На улице пустынно, просторно. Воскресное утро – редкий период тишины и покоя. Скоро возобновится неизменная толкотня, давка, суета, шум. И никуда от них не спрячешься в этой Москве – везде достанут. Везде найдут и заразят, заставят тоже забегать, занервничать, заспешить неизвестно зачем; а потом отпустят поздним вечером, когда уже ничего больше не надо. Только вот рухнуть в постель. Скорей отключиться.

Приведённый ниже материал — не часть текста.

Paper: PMC11287943
Gene lists read by software from the paper's tables and supplementary files (Rummagene). Names were converted to human gene symbols, whatever the organism studied; row order is not kept.

Column: 12967_2024_5381_MOESM5_ESM.xlsx-Supplemental_table_2-gene
Genes (655): TREM1 ANPEP HLA-A RPLP2 RPS17 RAB20 TRAPPC2L ADA2 CD300A LAPTM5 DDIT4 DUSP5 PGC PRKCB PLAUR RPL13A PPIF HSBP1 TALDO1 MMP24OS NBDY CSF3R EVI2B MUC1 SPP1 SON LGALS3 PEBP1 GSTO1 GUK1 COCH C5AR2 LGALS3BP TM4SF19 C5AR1 NABP1 MT-ATP8 ATP6V1G1 RPL34 PSMB3 HEBP2 BNIP3 RTF2 NRP1 HSPA1A C16orf89 ATP5PD G0S2 RPS15A SELENOS CLEC5A SFTPC H1-10 IER5 CHST15 ERCC1 TAF10 MT-ND1 SLC20A1 CPM ATP5PF PHLDA3 HLA-DQB1 CD53 MCRIP2 ATOX1 TCIRG1 DHCR24 SERPINA1 ATP6V1F DUSP1 GLRX5 SELENOP PPP4C FABP4 CCL2 DBNL SERPINB9 ATP5PB NSD3 TMIGD3 HLA-DPA1 INHBA APRT TNFRSF1B VSIG4 NAMPT MOB1A COPS9 ATP5F1C SDS GPR183 BRI3 PPP1R14B PLAAT3 PTGR1 COPB2 TDP2 HIKESHI SPART S100A8 HSP90AB1 SNX10 WASHC4 NSRP1 FOSL2 PDIA3 MFSD2A NAPSA LCP1 BCAT1 UBE2M AQP3 ACTG1 SLPI IL7R LYAR C1QA ITM2B SGK1 RPL27 S100A12 ERBIN HBA1 SLC48A1 BTG1 SLC16A3 RTRAF TYMP FYB1 CHCHD10 VEGFA CLDN18 FABP5 ERO1A PSMB1 ZNF281 SLC11A1 PSMD11 MMP19 AKAP9 CHMP3 SPCS3 ALOX5 HPGD CCR1 PNRC1 SLC7A11 ATP5F1A PRDM1 SEC61G NIPSNAP2 KLF2 USF2 EMD SQOR ABCA1 SLC16A10 BAG3 NDUFAB1 ZNF267 ERRFI1 SOD2 TPI1 SDC2 PPIB CDC42EP3 CD14 HBB RPL36A CFL1 TCEAL9 COX7C ATP5F1B PSMA5 RACK1 UBB RPS21 CHML MAT2A NDUFB1 GPRC5A ZFP36L1 MT-CYB TMEM167A MCRIP1 EIF3E ATP2A2 MAP3K20 MT1X H2AJ DLC1 SMIM3 RNF130 RPL27A TRA2B HIF1A RPS20 CD48 RPS4Y1 CLIC1 THBD ACTN1 HLA-DQA1 LDHA NAA50 RAMAC MCL1 SFTPA1 ENO1 AKAP13 ATP5MJ EGR2 SFTPD C1QB ATP6V0D1 DDX5 TUBA1C OST4 CTSA BCAP31 ALYREF RER1 CXCL3 IL1B UQCRQ FTL SAP30 HCST RPL23A CHST11 EREG DSTN TIMP1 SOX4 ABL2 MCEMP1 ATP5IF1 HBA2 GCHFR CES1 COXFA4L3 ELOB TIMM8B LIMS1 RNF7 UFD1 TCEAL8 ATP5MF CXXC5 LAMP3 NFIL3 HLA-DPB1 ARPC5 PLA2G1B CNBP COPE DEFB1 CEBPD DST PDXK CTSH ATP5F1E ZKSCAN1 VDAC1 FDFT1 CD74 TM4SF1 PDLIM1 RNF144B MARCKS MT-ND2 PFKFB3 ATP5MK VCAN PYGL SRM C1QC CCL4L2 CD63 UBC TUT7 ARHGDIA CXCL8 CD300E TANC2 BEX3 PITPNA GPX3 LIMCH1 HPCAL1 GRN MPEG1 SDF2L1 UQCRC1 SLC34A2 RPL17 CCL20 STMP1 SNRPD3 CLEC2B CCNI HLA-DRB1 METTL26 CH25H CTSD HLA-C UQCRB PSMD8 IL10 MFGE8 SQSTM1 NDUFAF8 SMIM26 ADGRF5 TNFAIP3 ACSL3 DAD1 ELF3 S100A11 ARF1 VMP1 CEACAM6 JPT1 ZFYVE16 RBM3 HLA-DMA ARPC4 PEBP4 PLA2G7 CD68 KRT18 AXL RPL39 CENPX GLIPR2 LMO4 RAB5IF HNRNPU ATP5ME RSRP1 VIM DDX60L CYB5R4 AP2M1 RPS29 PHLDA1 NINJ1 HSPA5 PDE4B RPS27L RPL35A PON2 ALCAM CYBA PGK1 EMP2 TENT5A GAPDH TPM3 REX1BD ATP5MC1 LYZ ACOT7 RAB5C DPYSL2 MAP3K8 TOMM7 ACTR3 TUBGCP2 COTL1 ALOX5AP KRT19 RNASE2 MXD1 GCLM LRRFIP1 CADM1 CALHM6 ADAM17 MLPH HMGA1 RAB8B SLC16A6 CD52 CXCL5 SFTA2 LARP7 RND3 CRIP1 CTSZ PLIN2 SLC25A37 LDHB SEPHS2 PPIC NHSL2 SEC61B MIF TRIR SERPING1 H3-3B NPL FN1 ZNF331 SRP9 CEP170 CCL18 PLPP3 MGAT1 NACA LHFPL2 RPS27A CLTA SDCBP ANP32A NOP53 ASPH SLC2A3 GNAI2 DDX21 EIF1AY OLR1 SEC62 TMEM158 ARPC3 UQCRC2 SELENOF ADM SH3BGRL3 SMIM30 SRGN ATP5MC2 TSPAN3 CYFIP1 M6PR PFN1 BHLHE41 IL1RN SCGB3A1 DPP7 AK1 PLEK HSD17B4 RPS27 CHCHD2 ATP6V1A NBEAL1 HLA-DRA RNF181 FAM107B MYO6 CD36 HAVCR2 SEM1 MTLN CTSL TGFBI DNAJC8 PLD3 TSPO UPP1 SERPINE1 SAT1 GPCPD1 NDUFV2 METRNL PTGS2 SELENBP1 LPL ARL6IP1 ATXN7 JARID2 RTL8C DYNC1H1 GTF3C6 ATP5F1D RBP4 UCP2 ATP13A3 PCNX4 SELENOK CALM3 GPX1 SLA MCUB DMXL2 PCNX1 GLUL ATP1B1 ESRRA EIF5B CHMP1B CCL3 SELENOW ATP5MGL PCBP2 UBALD2 CLDN7 KRT8 RPL37 SFTPA2 MS4A7 RPL21 GNB1 RGL1 CDV3 GKN2 ANXA5 FNIP2 SCD OLFML2B PMP22 ATP6V1B2 ATP5MC3 GABARAP LGMN ALDOA TLNRD1 RIPK2 ARL4C SUB1 POLR2J3 SFTPB SELENOH DDX3Y CTSB MSN LMO7 HTATIP2 PFDN5 AGR3 SRSF9 S100A9 DUSP2 MPP1 SSR4 CD93 HLA-DMB FHL1 CEBPB TTN CD9 CSKMT HOPX PHC2 NDUFS6 GADD45B SEPTIN11 MRPL52 FERMT3 EFHD2 PABPC4 HLA-DRB5 TACC2 ADAM9 FABP3 IFNAR1 PABPC1 IFNGR2 SIRPA PSMD2 CSTA AP2S1 VWA5A AQP9 MTREX TGOLN2 RPL37A FNDC3A FLNA C1orf122 BLVRB RAB11FIP1 ARRB2 ARHGAP18 HSPE1 GK CXCL1 ATP5MG CCL4 ACP5 EIF2S2 NFKBIA MT1G RBMX TPM4 TLR2 ATP5PO CD59 OAZ1 RALA AGR2 CSTB ANXA1 RPL38 NLRP3 HNRNPA2B1 IER3 NAP1L1 GLDN ITGAX PSMA7 CALR BZW1 DMAC1 DNAJB4 NUPR1 CCL7 CCL3L1 LGALS1 IVNS1ABP FCN1 ARRDC3 ALDH2 CXCL2 PIM3 CREM EMP1 HSPA6 EIF6 HNRNPA3 ELOC PEG10 CREG1 BCL2A1 FASN MESD ELL2 ZEB2 SLC1A3 BASP1 PPP1R15A HMOX1 CCT6A PRDX1 MANF RPS4X HSPD1 RAP2B JAML TCF7L2 RPL31 OGA AURKAIP1 ME2 RAB10 SELENOT PGAM1 ACTB CBX3 SERPINB2 SRSF7 BNIP3L PKM

Column: 12967_2024_5381_MOESM6_ESM.xlsx-Supplemental_table_3-Gene_Symbol
Genes (16): IL6 HLA-A FURIN BSG IRF3 OAS1 NLRP3 CTSL TRAF3 ACE2 IFIH1 TLR7 IFNB1 TBK1 NRP1 TMPRSS2

Column: 12967_2024_5381_MOESM7_ESM.xlsx-Supplemental_table_4-gene
Genes (739): IRF9 CD74 PRG4 GBP2 LY6E NME1 CLIC3 CMC2 GINS4 IFI44 CDK1 OAS1 BGN TSPAN13 MARCKSL1 PPL JADE2 PLPP1 MAN1C1 CENPN ADAM12 STAT1 CDH6 AURKB LOC728392 GDF5 TMCO6 EIF4EBP1 ODC1 RIDA MMP10 ACOX3 RFC3 COTL1 IFIT5 PTGES CTSL RUSC2 ITGA6 CENPM ARID5B BMP4 PSMB9 CTSO PLN DOCK10 NUAK1 CTSV GMNN RAD51AP1 ATP2B1 PTGS1 SAMD9 RRM1 STC2 TNFRSF12A STK26 SAMHD1 SNAI1 RND3 DGLUCY VAMP5 DACT1 IFIH1 IFI44L ACTL8 CTSC H2AX VNN1 VWA5A COL21A1 CRLF1 VCAM1 CREB3L2 TMEM140 PLPP3 HBD SMPDL3A MRAS MCM10 DUSP6 OLFML1 TAPBP ZWILCH PLXDC2 RAB3B HEG1 CCL7 CCL8 MME RACGAP1 TNIP1 CDCA3 CYP7B1 HSD11B1 ITIH5 GAS1 FGF13 ACTG2 DDX60 SDC1 PDK1 CNN1 MICAL2 SLC26A2 ARHGDIB WARS1 ASPM TFPI LSS CREG1 CEMIP FERMT2 MAN1A1 TAP1 ABHD2 GLRX TPM1 ZCCHC2 ELN NREP PLAAT3 RNASEH2A TMPO CADM1 TRIM22 PRSS3 ADM POLR3D KCNK2 OPTN MAP3K8 GLS SGCE HJURP SLC25A32 BHLHE40 LIF FYN IFIT1 ATP1B1 ZWINT NUSAP1 APOL1 ACLY PPARG SPRY1 SCPEP1 ARMCX1 PLEKHO2 COLEC12 C1QTNF1 P3H2 WDR19 IL7 THUMPD2 AKR1B1 CEP55 TTK EGR2 DENND2A CCDC102B GREM2 CYP1B1 HMGB3 AGPS AKR1C3 FGF9 KLF7 MFAP4 PRC1 CSRP1 SYNDIG1 RRM2 AMIGO2 CLEC2B TRIM38 TRANK1 REV3L MSN FBLN1 S100A1 IFI35 AMPD3 SHCBP1 TXNIP PDLIM5 CXCL5 SMCO4 PTGDS PDGFRL PBK SLIT2 CLDN11 RBCK1 DUSP1 MYBL1 LGALS3BP FGF1 AOX1 SNCA DPYSL2 ADAMTS5 HAS1 PLA2G4C TGFB1 OASL EXOSC9 ENC1 HIGD1B PLAAT4 CASP1 RAB29 BUB1B ADH1B ABCA1 LRRC15 TJP2 RAB11FIP1 IVNS1ABP VASP GPNMB TRIM21 AURKA CLDN15 SLC7A5 PLAUR VGLL3 KRT18 DOCK4 LDAF1 AHR IL1R1 GAL ZNF395 CHI3L1 ATP13A2 HERC6 CDKN3 SKIL SCG5 PLAT CNTNAP1 CXCL1 ALDH1A3 PDLIM7 TUBA4A FMO2 IFI27 DEPDC1 EPAS1 REEP4 CITED2 HRH1 GYPC HSD17B6 SCG2 ASTN1 CYP27A1 CDC14B EPB41L2 CHSY1 KLF10 MELK TNFAIP6 XYLT1 AKR1C4 RHOB SASH1 SLC12A8 GUCY1B1 CD47 GBP1 EVI2A HBEGF IFI16 LRRC59 INHBE CDC45 LPCAT3 PNRC1 LGR4 IGFBP6 GMPR RCAN2 ITM2B ERAP1 NMI CHODL PTTG1 ZEB2 BTN3A1 IL15RA PLEKHM1 CD5L ISG15 RASL12 FAM110B RASL11B CENPE PSME1 MLLT11 CACNA2D3 TUBB6 SQOR EVC TOP2A APOL6 NDC80 ATF3 IFITM1 NRIP3 SMTN UBE2C PGK1 PGM3 TNFSF10 NOX4 TNFRSF11B CTSK EIF2AK2 CHI3L2 TUFT1 CFB UBE2S COL4A2 CDC20 ADAM19 ADAMTS8 RASIP1 APOE CEMIP2 STK17B H4C8 PDE5A TOR4A USP18 FABP5 KCNG1 XPC CXCL8 XAF1 KRT7 NRP1 CFD ECM2 ACTA2 SELENOP KIF11 NALF1 DLGAP5 NRG1 TFPI2 PPFIBP2 MCAM HLA-F PTX3 HHAT NEK2 IRF1 QSOX1 IDH2 PTPRF MYL9 PCLAF TAGLN CLIC2 BST2 HAS2 ODF2 CENPU NAP1L3 SDCBP SERPING1 CYB5A PLCB4 NAMPT TRIM14 HEXB PTN BTN3A2 GRN HGF H2AC4 CMTR1 SERPINF1 PHF11 TIPARP STOM ID1 SLC22A4 IDO1 PLXNC1 NPR3 TDG CTPS1 B3GALT5 PSMB8 PARPBP SLC15A3 LUM APOL3 SOCS6 PRR5L PDGFRA DAPK1 DTL LPAR6 LAP3 CXCL10 OAS2 ARHGAP29 DDIT3 PLIN2 KIF4A SRF KIF23 ASPA IGF1 FYCO1 FBLN2 ACKR3 IFIT3 DNALI1 KCTD12 ARHGAP11A BIRC5 NFKBIA TRIP13 TNIK LANCL2 AKR1C1 HDAC9 LSAMP CCNB2 SPAG5 PKIG CCL2 KIF18A IFITM3 INTS13 CXCL6 BTN3A3 GSTT1 INPP5F NETO2 PDGFD CD55 SLC12A7 ALDH1B1 MXRA5 HLA-C NCAPG SMAD7 FOXD1 SLC43A3 AHNAK2 IFI6 DHX58 CSF1 CENPF ELOVL2 COL11A1 MTMR2 SLC19A2 GASK1B TAP2 CCL5 BAALC GALNT6 TRIM5 IFITM2 CCNA2 FEN1 MATN3 UGCG BDKRB2 SLC16A2 ENPP1 TPX2 NINJ1 GADD45B HNMT MDK HLA-A C1RL PARP12 HMMR SPDL1 LGALS9 VEGFC ARNT2 TNFAIP3 NET1 FKBP14 JPT1 TNFRSF1B TMEM176A MX2 MITF CXCL2 KCNJ2 PFKP RARRES2 H2BC21 ITGB1BP2 ID4 SLC25A28 CCNB1 E2F8 HLA-G TUBB3 CFHR2 RSAD2 NFE2L3 SEMA4D OSR2 ACTC1 EVL SIX1 PAWR BCL6 C1R PTGIS GRIA1 ARL4A CDC42EP2 SVEP1 SPHK1 TDRD7 TWIST1 AQP1 TMEM176B MOXD1 RIPOR2 SLC17A9 OLFML2A TGFBR3 CCN2 PPP1R13L FOXN2 IL7R G0S2 PTGFR NIBAN1 BDKRB1 ADD3 STK38L IL32 MANSC1 PDZRN3 TRPA1 SEC14L2 PMEPA1 COL4A1 LIFR COL7A1 MYD88 SLC22A11 CAMK2N1 BIRC3 PLEKHA4 POM121L2 LIPC ESM1 PIMREG TSPAN2 DDX39A PLSCR1 LRP5 IL21R NT5DC2 COL5A1 SMPD3 GDF15 ERAP2 TNFAIP8 KIF20A GRK5 RUNX1T1 VLDLR CCN5 VSTM4 UBE2L6 NGF SLC67A1 DIXDC1 ALDH1A1 IRF7 CXCL12 PTHLH MAP3K5 LPIN1 HOMER1 C7 COMP LAMA4 NFKBIE KIT CXCL11 SOX9 RTP4 TMT1A TNS3 QPRT SECTM1 ADH1A DGKI DSP CSRP2 PLP2 ACSL5 KRT81 TNS1 RGCC GALNT10 INHBA CALB2 ZFP36L2 SOX11 TLR3 ACKR4 DPYD FSTL3 RGS4 S100A4 CEBPD CKS2 PLSCR2 TNFAIP2 FCGRT ADAR CMKLR2 ID3 RFC4 RIGI CCL11 CA12 CDC42EP4 ADAMTS1 PXDC1 HLA-E SMYD3 FOXM1 SERPINE1 KLF4 H2AC6 PRKAR2B PSG7 GCH1 APOBEC3G CXCL3 SQSTM1 THEMIS2 IFIT2 PRSS12 C3 IRF2 IGFBP3 TUBB2A MX1 DCK VEGFA PMP22 ATP8B4 PRUNE2 KIF14 SP100 SMAD3 NPTX1 IL11 HLA-B TENM3 SH3PXD2A HAUS6 PRKCH DEPP1 IL6ST HERC5 PDPN SRM SIK1 VCAN SHOX PMAIP1 CH25H LY96 PPP1R14B PYCARD PENK RRAGB PRR16 ASPHD1 PRPS1 ICAM1 XRCC4 LRP12 SLC39A8 DBF4 GNG13 ISG20 DDA1 DPP4 MAD2L1 PSMB10 SPC25 HSPB7 PLOD2 PRSS2 TK1 SP110 OAS3 MAF TACC3 DRAM1 GINS2 KAT2B PSMD2 APOL2 RAB3A C1S LHFPL6 TAPBPL CTSF LDB2 CDH2 MYLIP GSTT2 AUTS2 TNFRSF10D CTSS TNFRSF21 AVEN ARHGEF3 SLC25A13 CASS4 FDXR WTAP SHFL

– У нас выписано розовое «Агу», – говорит Маркин женщине, выдающей упаковки с питанием, и протягивает ей обратно синее.
– Розового сегодня нет, – отвечает женщина.
Что ж, Маркин бросает в пакет синее, которое дочка не любит. Да как-нибудь выпьет, покапризничает, конечно… Он выходит из молочки, доставая сигарету.
Тут же, у дверей, подскочила здоровенная черная овчарка. Маркин замер, ожидая, что сейчас она вцепится ему в ногу или бросится на грудь. Глаза отвел, чтоб не показать псине испуг.
– Эльза, фу! – кричит рядом девушка.
Она оттаскивает обнюхивающую Маркина собаку. Маркин оживает:
– Намордник надевать надо.
– Извините, пожалуйста! – Девушка пристегивает к ошейнику поводок. – Она не злая…
– На вид не скажешь.
Маркин спешит домой. Дочка, наверное, уже окончательно проснулась, ревет вовсю, требуя завтрака.